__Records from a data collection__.
------------------------------------------------

Organism: Oropetium thomaeum
Source: MapMan bin assignment (PLAZA 5.0)

Genes assigned to this bin (3):
- Ot_Chr1_g04213
- Ot_Chr4_g07564
- Ot_Chr6_g01834

MapMan bin: Amino acid metabolism > biosynthesis > shikimate family > shikimate pathway > shikimate kinase
Identifier: 4.1.5.1.4
Parent terms: is a Amino acid metabolism > biosynthesis > shikimate family > shikimate pathway
Interactions and regulation (reference wiring, genes placed by orthology):
- Key: -> activation, -| inhibition, => induced expression, =| repressed expression, --- binding, -+- dissociation, ..> indirect effect, -/- lost interaction, ... state change.
- Sulfate/Thiosulfate is linked to the complex of X781_13340 [cysA] + X781_13350 [cysW] + X781_13360 [cysU] (relation type not given)
- Orthophosphate is linked to the complex of X781_14170 [pstB] + X781_14180 [pstA] + X781_14190 [pstC] + X781_14200 [pstS] (relation type not given)
- Capsular polysaccharide is linked to the complex of X781_840 [kpsM] + X781_850 [kpsT] + X781_830 [kpsE] (relation type not given)
- 4-Amino-5-hydroxymethyl-2-methylpyrimidine/N-Formyl-4-amino-5-aminomethyl-2-methylpyrimidine is linked to the complex of X781_21020 [thiZ] + X781_21010 [thiX] + X781_20990 [thiY] (relation type not given)
- L-Arginine is linked to the complex of X781_5810 [artP] + X781_5830 [artQ] + X781_5840 [artM] + X781_5820 [artI] (relation type not given)
- Spermidine/Putrescine is linked to the complex of X781_6600 [potA] + X781_6590 [potB] + X781_6580 [potC] + X781_15220 [potD] (relation type not given)
- Thiamine is linked to the complex of X781_20220 [thiQ] + X781_20210 [thiP] + X781_17900 [thiB] (relation type not given)
- Fe3+ is linked to the complex of X781_10300 [afuC]/X781_950 [afuC] + X781_10310 [afuB]/X781_960 [afuB] + X781_10320 [afuA]/X781_6490 [afuA]/X781_970 [afuA] (relation type not given)
- Molybdate is linked to the complex of X781_22960 [modF] + X781_7690 [modC] + X781_7700 [modB] + X781_7710 [modA] (relation type not given)
- L-Cystine is linked to the complex of X781_3220 [tcyC] + X781_3230 [tcyB] + X781_3240 [tcyA] (relation type not given)
- Lipoprotein is linked to the complex of X781_17230 [lolD] + X781_17220 [lolC_E_F]/X781_17240 [lolC_E_F] (relation type not given)
- Lipopolysaccharide is linked to the complex of X781_6860 [lptB] + X781_7200 [lptG] + X781_7190 [lptF] (relation type not given)
- Heme is linked to the complex of X781_19220 [ccmA] + X781_19210 [ccmB] + X781_19200 [ccmC] (relation type not given)
- Maltose/Maltodextrin is linked to the complex of X781_7000 [malK] + X781_6970 [malG] + X781_6980 [malF] + X781_6990 [malE] (relation type not given)
- Galactose oligosaccharide/Cyclomaltodextrin/Maltodextrin is linked to X781_7000 [malK] (relation type not given)
- L-Valine/L-Leucine/L-Isoleucine is linked to X781_12040 [livK] (relation type not given)
- Mannitol/D-Sorbitol is linked to X781_7000 [malK] (relation type not given)
- D-Methionine is linked to the complex of X781_6760 [metN] + X781_6770 [metI] + X781_6780 [metQ]/X781_6790 [metQ]/X781_6800 [metQ] (relation type not given)
- Oligopeptide is linked to the complex of X781_17010 [oppF] + X781_17000 [oppC] + X781_16990 [oppB] + X781_4590 [oppA] (relation type not given)
- Dipeptide/Heme/5-Aminolevulinate is linked to the complex of X781_19290 [dppF] + X781_19280 [dppD] + X781_19270 [dppC] + X781_19260 [dppB] + X781_19240 [dppA]/X781_21590 [dppA] (relation type not given)
- alpha,alpha-Trehalose/Maltose is linked to X781_7000 [malK] (relation type not given)
- Phospholipid is linked to the complex of X781_5390 [mlaF] + X781_5400 [mlaE] + X781_5420 [mlaC] + X781_5410 [mlaD] + X781_5430 [mlaB] (relation type not given)
- Fe(III)hydroxamate is linked to the complex of X781_19380 [fhuD] + X781_19370 [fhuB] + X781_19390 [fhuC] (relation type not given)
- Zinc cation is linked to the complex of X781_10640 [znuC] + X781_9130 [znuB] + X781_4040 [znuA] (relation type not given)
- Fe2+/Manganese is linked to the complex of X781_4750 [sitB] + X781_4740 [sitD] + X781_4730 [sitC] + X781_4760 [sitA] (relation type not given)
- Methyl beta-D-galactoside is linked to the complex of X781_22100 [mglA] + X781_22090 [mglC] + X781_22110 [mglB]/X781_22120 [mglB] (relation type not given)
- D-Xylose is linked to the complex of X781_1770 [xylG] + X781_1780 [xylH] + X781_1760 [xylF] (relation type not given)
- AI-2/D-Ribose/D-Xylose is linked to the complex of X781_19490 [rbsA]/X781_330 [rbsA] + X781_19480 [rbsC]/X781_320 [rbsC] + X781_19470 [rbsB]/X781_310 [rbsB] (relation type not given)
- Biotin is linked to X781_17520 [bioY] (relation type not given)
- Biotin is linked to X781_17520 [bioY] (relation type not given)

------------------------------------------------

All lines from the one with "- Fe2+/Manganese is" to the end of the entries above are to be written out exactly, the first and last included.

__TASK RESULT__.
- Fe2+/Manganese is linked to the complex of X781_4750 [sitB] + X781_4740 [sitD] + X781_4730 [sitC] + X781_4760 [sitA] (relation type not given)
- Methyl beta-D-galactoside is linked to the complex of X781_22100 [mglA] + X781_22090 [mglC] + X781_22110 [mglB]/X781_22120 [mglB] (relation type not given)
- D-Xylose is linked to the complex of X781_1770 [xylG] + X781_1780 [xylH] + X781_1760 [xylF] (relation type not given)
- AI-2/D-Ribose/D-Xylose is linked to the complex of X781_19490 [rbsA]/X781_330 [rbsA] + X781_19480 [rbsC]/X781_320 [rbsC] + X781_19470 [rbsB]/X781_310 [rbsB] (relation type not given)
- Biotin is linked to X781_17520 [bioY] (relation type not given)
- Biotin is linked to X781_17520 [bioY] (relation type not given)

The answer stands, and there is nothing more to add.